Reflexionábamos la semana pasada acerca de la importancia del perdón, sobre todo en las relaciones entre personas cercanas. Parecería, sin embargo, que vivir el perdón no siempre implica a dos personas. Muchas veces debemos vivir el perdón, en primer lugar, con nosotros mismos. Podría sonar sencillo, pero a veces –quizás lo hemos experimentado en primera persona– qué difícil resulta perdonarse a uno mismo incluso cuando sabemos que Dios ya nos ha perdonado.

El reconocer que uno ha actuado mal, que incluso ha herido o dañado a otros, es ya un primer paso importante. Dejar de lado cualquier vanidad o soberbia, cualquier perfeccionismo, para aceptar humildemente el error es fundamental. La verdad es un componente importantísimo del perdón. En primer lugar, la verdad sobre lo ocurrido, sin intentar obviar nuestras equivocaciones. En segundo lugar, la verdad acerca del amor de Dios, que nos señala siempre el horizonte de la misericordia y la posibilidad de conversión.

En este sentido, la confesión sacramental nos da el perdón último que necesitamos y que solo Dios puede ofrecer. Es sobre el perdón de Dios, que nunca nos faltará, que podemos crecer en el perdón de nosotros mismos.

Perdonarse a sí mismo no es ceguera ni ser laxos con uno mismo. No es obviar nuestras faltas, ni minimizar los errores. Es aceptar que no somos “perfectos” en todo, ni tenemos por qué serlo. La perfección que necesitamos es la del amor, y esa acepta y asume las propias limitaciones en el horizonte de una continua conversión y crecimiento en Cristo.

Perdonarse a uno mismo supone también aceptar los retos que tenemos adelante. ¿Cuántas veces es más fácil y cómodo una triste melancolía sobre nuestros errores, doliéndonos con supuesta buena intención, pero escondiendo por debajo una soberbia que nos lleva a no seguir luchando? La auto-compasión es un enemigo dulce y sensible, y en ocasiones muy difícil de vencer.

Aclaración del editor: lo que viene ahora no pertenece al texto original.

ZRANB1: predicted functional interactions
Reactome functional interaction network. Organism: Homo sapiens.

ZRANB1 has a predicted functional interaction (classifier score) with BRCC3 (0.89), CEP85 (0.89), HMGXB4 (0.89), NEDD8 (0.89), NPEPPS (0.88), PBXIP1 (0.89), PDZD8 (0.88), STRIP1 (0.90), STRIP2 (0.90), USP34 (0.92), USP40 (0.89).
Pentose and glucuronate interconversions - Anastrepha obliqua (West Indian fruit fly)
KEGG pathway aoq00040
Organism: Anastrepha obliqua (West Indian fruit fly) (Eukaryotes > Animals > Insects > Diptera)
Only part of this genome's gene assignments is listed here.
Class: Metabolism > Carbohydrate metabolism

Glucuronate pathway (uronate pathway) (module M00014, complete in this genome)
1) UDP-glucose <=> UDP-glucuronate. UDP-glucose + H2O + 2 NAD+ <=> UDP-glucuronate + 2 NADH + 2 H+ (R00286, EC 1.1.1.22). Catalysed by UDPglucose 6-dehydrogenase: sgl (129240792).
2) UDP-glucuronate <=> beta-D-Glucuronoside. UDP-glucuronate + ROH <=> UDP + beta-D-Glucuronoside (R01383, EC 2.4.1.17). Catalysed by glucuronosyltransferase: 129238019, 129239227, Ugt316A1 (129241580), Ugt317A1 (129244063), 129244153, 129244154, 129244155, 129244156, 129244157, 129244158, 129244767, 129244858, 129244967, 129245524, 129245656, 129247709, 129248314, Ugt36A1 (129248367), 129248883, 129249011, 129249175, 129249177.
3) beta-D-Glucuronoside => D-Glucuronate. H2O + beta-D-Glucuronoside <=> D-Glucuronate + Alcohol (R01478, EC 3.2.1.31). Catalysed by beta-glucuronidase: 129246489, 129246490.
4) D-Glucuronate <=> L-Gulonate. L-Gulonate + NADP+ <=> D-Glucuronate + NADPH + H+ (R01481, EC 1.1.1.2). Catalysed by alcohol dehydrogenase (NADP+): 129253111.
5) L-Gulonate <=> 3-Dehydro-L-gulonate. Reaction R02640. No gene of this genome is placed on this step.
6) 3-Dehydro-L-gulonate <=> L-Xylulose. Reaction R01905. No gene of this genome is placed on this step.
7) L-Xylulose <=> Xylitol. Xylitol + NADP+ <=> L-Xylulose + NADPH + H+ (R01904, EC 1.1.1.10). Catalysed by L-xylulose reductase: 129237619.
8) Xylitol <=> D-Xylulose. Reaction R01896. No gene of this genome is placed on this step.
9) D-Xylulose <=> D-Xylulose 5-phosphate. ATP + D-Xylulose <=> ADP + D-Xylulose 5-phosphate (R01639, EC 2.7.1.17). Catalysed by xylulokinase: 129251064.

Further reactions
  D-Glucose 1-phosphate => UDP-glucose. UTP + D-Glucose 1-phosphate <=> Diphosphate + UDP-glucose (R00289, EC 2.7.7.9). Catalysed by UTP--glucose-1-phosphate uridylyltransferase: UGP (129240135).
  Xylitol <=> D-Xylose. Xylitol + NADP+ <=> D-Xylose + NADPH + H+ (R01431, EC 1.1.1.21). Catalysed by aldehyde reductase: 129241532, 129241533.
  D-Ribulose 5-phosphate <=> D-Xylulose 5-phosphate (R01529, EC 5.1.3.1). Catalysed by ribulose-phosphate 3-epimerase: Rpe (129244482).
  D-Ribulose <=> D-Ribulose 5-phosphate. ATP + D-Ribulose <=> ADP + D-Ribulose 5-phosphate (R01526, EC 2.7.1.47). Catalysed by D-ribulokinase: 129240849.
  L-Arabitol <=> L-Arabinose. L-Arabitol + NAD+ <=> L-Arabinose + NADH + H+ (R01758, EC 1.1.1.21). Catalysed by aldehyde reductase: 129241532, 129241533.
  L-Arabitol <=> L-Arabinose. L-Arabitol + NADP+ <=> L-Arabinose + NADPH + H+ (R01759, EC 1.1.1.21). Catalysed by aldehyde reductase: 129241532, 129241533.

Modules complete in this genome
  Glucuronate pathway (uronate pathway) (M00014)
84. Fatty-acid-CoA ligase (hexadecenoate transport via vectoral Co-A coupling)
   ATP [cytosol] + CoA [cytosol] + H+ [periplasm] + Hexadecenoate (n-C16:1) [periplasm] → AMP [cytosol] + H+ [cytosol] + Hexadecenoyl-CoA (n-C16:1CoA) [cytosol] + Diphosphate [cytosol]
   Genes: WP_076344254.1 or WP_076344260.1 or WP_076345091.1 or WP_076345796.1 or WP_076346718.1

85. Fatty-acid-CoA thioesterase (hexadecenoate)
   H2O + Hexadecenoyl-CoA (n-C16:1CoA) → CoA + H+ + Hexadecenoate (n-C16:1)  (cytosol)
   Genes: WP_076347229.1

86. Fatty-acid-CoA ligase (octadecanoate transport via vectoral Co-A coupling)
   ATP [cytosol] + CoA [cytosol] + H+ [periplasm] + Octadecanoate (n-C18:0) [periplasm] → AMP [cytosol] + H+ [cytosol] + Diphosphate [cytosol] + Stearoyl-CoA (n-C18:0CoA) [cytosol]
   Genes: WP_076344254.1 or WP_076344260.1 or WP_076345091.1 or WP_076345796.1 or WP_076346718.1

87. Fatty-acid-CoA ligase (octadecenoate transport via vectoral Co-A coupling)
   ATP [cytosol] + CoA [cytosol] + H+ [periplasm] + Octadecenoate (n-C18:1) [periplasm] → AMP [cytosol] + H+ [cytosol] + Octadecenoyl-CoA (n-C18:1CoA) [cytosol] + Diphosphate [cytosol]
   Genes: WP_076344254.1 or WP_076344260.1 or WP_076345091.1 or WP_076345796.1 or WP_076346718.1

88. Fatty-acid-CoA ligase (hexanoate transport via vectoral Co-A coupling)
   ATP [cytosol] + CoA [cytosol] + H+ [periplasm] + Hexanoate (n-C6:0) [periplasm] → AMP [cytosol] + H+ [cytosol] + Hexanoyl-CoA (n-C6:0CoA) [cytosol] + Diphosphate [cytosol]
   Genes: WP_076344254.1 or WP_076344260.1 or WP_076345091.1 or WP_076345418.1 or WP_076345796.1 or WP_076346718.1

89. Fatty-acid-CoA ligase (octanoate transport via vectoral Co-A coupling)
   ATP [cytosol] + CoA [cytosol] + H+ [periplasm] + Octanoate (n-C8:0) [periplasm] → AMP [cytosol] + H+ [cytosol] + Octanoyl-CoA (n-C8:0CoA) [cytosol] + Diphosphate [cytosol]
   Genes: WP_076344254.1 or WP_076344260.1 or WP_076345091.1 or WP_076345418.1 or WP_076345796.1 or WP_076346718.1

90. Fatty-acid-CoA thioesterase (octanoate)
   H2O + Octanoyl-CoA (n-C8:0CoA) → CoA + H+ + Octanoate (n-C8:0)  (cytosol)

91. Glucosamine-1-phosphate N-acetyltransferase, EC 2.3.1.157
   Acetyl-CoA + D-Glucosamine 1-phosphate → N-Acetyl-D-glucosamine 1-phosphate + CoA + H+  (cytosol)
   Genes: WP_076346750.1 or WP_076347718.1

92. UDP-N-acetylglucosamine diphosphorylase, EC 2.7.7.23
   N-Acetyl-D-glucosamine 1-phosphate + H+ + UTP → Diphosphate + UDP-N-acetyl-D-glucosamine  (cytosol)
   Genes: WP_076346750.1 or WP_076347718.1

93. UDP-N-acetylglucosamine 1-carboxyvinyltransferase, EC 2.5.1.7
   Phosphoenolpyruvate + UDP-N-acetyl-D-glucosamine → Phosphate + UDP-N-acetyl-3-O-(1-carboxyvinyl)-D-glucosamine  (cytosol)
   Genes: WP_076345597.1 or WP_076348006.1

94. UDP-N-acetylenolpyruvoylglucosamine reductase, EC 1.3.1.98
   H+ + NADPH + UDP-N-acetyl-3-O-(1-carboxyvinyl)-D-glucosamine → NADP+ + UDP-N-acetylmuramate  (cytosol)
   Genes: WP_076347998.1

95. UDP-N-acetylmuramoyl-L-alanine synthetase, EC 6.3.2.8
   L-Alanine + ATP + UDP-N-acetylmuramate → ADP + H+ + Phosphate + UDP-N-acetylmuramoyl-L-alanine  (cytosol)
   Genes: WP_076345378.1

96. UDP-N-acetylmuramoyl-L-alanyl-D-glutamate synthetase, EC 6.3.2.9
   ATP + D-Glutamate + UDP-N-acetylmuramoyl-L-alanine → ADP + H+ + Phosphate + UDP-N-acetylmuramoyl-L-alanyl-D-glutamate  (cytosol)
   Genes: WP_076347994.1

97. UDP-N-acetylmuramoyl-L-alanyl-D-glutamyl-meso-2,6-diaminopimelate synthetase, EC 6.3.2.13
   Meso-2,6-Diaminoheptanedioate + ATP + UDP-N-acetylmuramoyl-L-alanyl-D-glutamate → ADP + H+ + Phosphate + UDP-N-acetylmuramoyl-L-alanyl-D-gamma-glutamyl-meso-2,6-diaminopimelate  (cytosol)
   Genes: WP_076346093.1 or WP_076347990.1 or WP_084182616.1

98. UTP-glucose-1-phosphate uridylyltransferase (irreversible), EC 2.7.7.9
   D-Glucose 1-phosphate + H+ + UTP → Diphosphate + UDPglucose  (cytosol)
   Genes: WP_076345426.1 or WP_084182395.1

99. Glutamine-fructose-6-phosphate transaminase, EC 2.6.1.16
   D-Fructose 6-phosphate + L-Glutamine → D-Glucosamine 6-phosphate + L-Glutamate  (cytosol)
   Genes: WP_076345454.1

100. Phosphoglucosamine mutase, EC 5.4.2.10
   D-Glucosamine 1-phosphate ⇌ D-Glucosamine 6-phosphate  (cytosol)
   Genes: WP_076345456.1

101. Glutamate racemase, EC 5.1.1.3
   D-Glutamate ⇌ L-Glutamate  (cytosol)
   Genes: WP_076344953.1
Pathway: Glycerophospholipid metabolism - Allobrachymonas wangyanguii
KEGG pathway bwn00564
Organism: Allobrachymonas wangyanguii (Prokaryotes > Bacteria > Betaproteobacteria > Allobrachymonas)
Only part of this genome's gene assignments is listed here.
Class: Metabolism > Lipid metabolism

Reactions:
* CDP-diacylglycerol => Phosphatidylglycerophosphate. CDP-diacylglycerol + sn-Glycerol 3-phosphate <=> CMP + Phosphatidylglycerophosphate (R01801, EC 2.7.8.5). Catalysed by CDP-diacylglycerol---glycerol-3-phosphate 3-phosphatidyltransferase: pgsA (ACI3EV_05350).
* Phosphatidylglycerol => Cardiolipin. 2 Phosphatidylglycerol <=> Cardiolipin + Glycerol (R07390, EC 2.7.8.-). Catalysed by cardiolipin synthase A/B: cls (ACI3EV_08335).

Perdonarse a uno mismo es aceptar que Dios nos sigue invitando a la santidad y a cumplir el plan que tiene para nosotros. Por eso, en este sentido, incluso el perdón a uno mismo también supone a dos personas: a nosotros mismos y a Dios.

Precisamente el plan que tiene para nosotros supone nuestras fragilidades y posibilidades y mira hacia el futuro. En el lago de Tiberíades, luego de la Resurrección, Jesús renovó a Pedro en su misión. En el fondo, la única pregunta que le hizo, luego de las terribles negaciones del apóstol, fue acerca del amor. Pedro renueva su amor en Jesús y la respuesta del Señor es señalar el horizonte, indicarle que deberá seguir amando y que sus limitaciones no son, en última instancia, impedimentos para responder al plan de amor del Padre.

A Pedro seguramente le costó, pero logró perdonarse a sí mismo, aprendiendo de sus errores. Quizás se acercó así también a la experiencia de tantos hermanos en la fe que peregrinan hacia el Señor en medio de caídas y fragilidades, ayudándolo a comprenderlos mejor para señalarles ­–como hizo el Señor con él mismo– el horizonte del perdón y la reconciliación que Dios nos ofrece siempre, en todo momento, aquí y ahora.